_Description of the task_
Could you write out each entry exactly as it reads?

[Opening Task data section]

# EEF2

Organism: Homo sapiens
Source: miEAA, miRTarBase mature

microRNAs (80):
hsa-miR-324-3p, hsa-miR-6090, hsa-miR-875-3p, hsa-miR-92a-3p, hsa-miR-4518, hsa-miR-146a-3p, hsa-miR-3925-3p, hsa-miR-615-3p, hsa-miR-4520-3p, hsa-miR-99b-5p, hsa-miR-3185, hsa-miR-185-5p, hsa-miR-16-5p, hsa-let-7b-5p, hsa-miR-3200-5p, hsa-miR-548t-5p, hsa-miR-3148, hsa-miR-4433a-5p, hsa-miR-4529-3p, hsa-miR-6892-3p, hsa-miR-2276-5p, hsa-miR-342-3p, hsa-miR-766-3p, hsa-miR-548az-5p, hsa-miR-6736-5p,
hsa-miR-5093, hsa-miR-92a-1-5p, hsa-miR-18a-5p, hsa-miR-589-3p, hsa-miR-642a-5p, hsa-miR-6741-5p, hsa-miR-3657, hsa-miR-1229-3p, hsa-miR-320a-3p, hsa-miR-6128, hsa-miR-6800-3p, hsa-let-7a-5p, hsa-miR-484, hsa-miR-3147, hsa-miR-2053, hsa-miR-99b-3p, hsa-miR-4520-2-3p, hsa-miR-4694-3p, hsa-miR-1343-5p, hsa-miR-4282, hsa-miR-193b-3p, hsa-miR-7850-5p, hsa-miR-4682, hsa-miR-155-5p, hsa-miR-4433b-5p,
hsa-miR-609, hsa-miR-1299, hsa-miR-4522, hsa-miR-488-3p, hsa-miR-296-3p, hsa-miR-8068, hsa-miR-4425, hsa-miR-769-3p, hsa-miR-3688-3p, hsa-miR-514a-5p, hsa-miR-6124, hsa-miR-1266-5p, hsa-miR-939-5p, hsa-miR-518c-5p, hsa-miR-4455, hsa-miR-3664-3p, hsa-miR-222-3p, hsa-miR-30a-5p, hsa-miR-6772-5p, hsa-miR-4446-5p, hsa-miR-196a-5p, hsa-miR-186-5p, hsa-miR-5680, hsa-miR-6798-5p, hsa-miR-6854-3p,
hsa-miR-5006-3p, hsa-miR-4755-5p, hsa-miR-1262, hsa-miR-10a-5p, hsa-miR-4701-3p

[Closing Task data section]

_Response to the exercise_
# EEF2

Organism: Homo sapiens
Source: miEAA, miRTarBase mature

microRNAs (80):
hsa-miR-324-3p, hsa-miR-6090, hsa-miR-875-3p, hsa-miR-92a-3p, hsa-miR-4518, hsa-miR-146a-3p, hsa-miR-3925-3p, hsa-miR-615-3p, hsa-miR-4520-3p, hsa-miR-99b-5p, hsa-miR-3185, hsa-miR-185-5p, hsa-miR-16-5p, hsa-let-7b-5p, hsa-miR-3200-5p, hsa-miR-548t-5p, hsa-miR-3148, hsa-miR-4433a-5p, hsa-miR-4529-3p, hsa-miR-6892-3p, hsa-miR-2276-5p, hsa-miR-342-3p, hsa-miR-766-3p, hsa-miR-548az-5p, hsa-miR-6736-5p,
hsa-miR-5093, hsa-miR-92a-1-5p, hsa-miR-18a-5p, hsa-miR-589-3p, hsa-miR-642a-5p, hsa-miR-6741-5p, hsa-miR-3657, hsa-miR-1229-3p, hsa-miR-320a-3p, hsa-miR-6128, hsa-miR-6800-3p, hsa-let-7a-5p, hsa-miR-484, hsa-miR-3147, hsa-miR-2053, hsa-miR-99b-3p, hsa-miR-4520-2-3p, hsa-miR-4694-3p, hsa-miR-1343-5p, hsa-miR-4282, hsa-miR-193b-3p, hsa-miR-7850-5p, hsa-miR-4682, hsa-miR-155-5p, hsa-miR-4433b-5p,
hsa-miR-609, hsa-miR-1299, hsa-miR-4522, hsa-miR-488-3p, hsa-miR-296-3p, hsa-miR-8068, hsa-miR-4425, hsa-miR-769-3p, hsa-miR-3688-3p, hsa-miR-514a-5p, hsa-miR-6124, hsa-miR-1266-5p, hsa-miR-939-5p, hsa-miR-518c-5p, hsa-miR-4455, hsa-miR-3664-3p, hsa-miR-222-3p, hsa-miR-30a-5p, hsa-miR-6772-5p, hsa-miR-4446-5p, hsa-miR-196a-5p, hsa-miR-186-5p, hsa-miR-5680, hsa-miR-6798-5p, hsa-miR-6854-3p,
hsa-miR-5006-3p, hsa-miR-4755-5p, hsa-miR-1262, hsa-miR-10a-5p, hsa-miR-4701-3p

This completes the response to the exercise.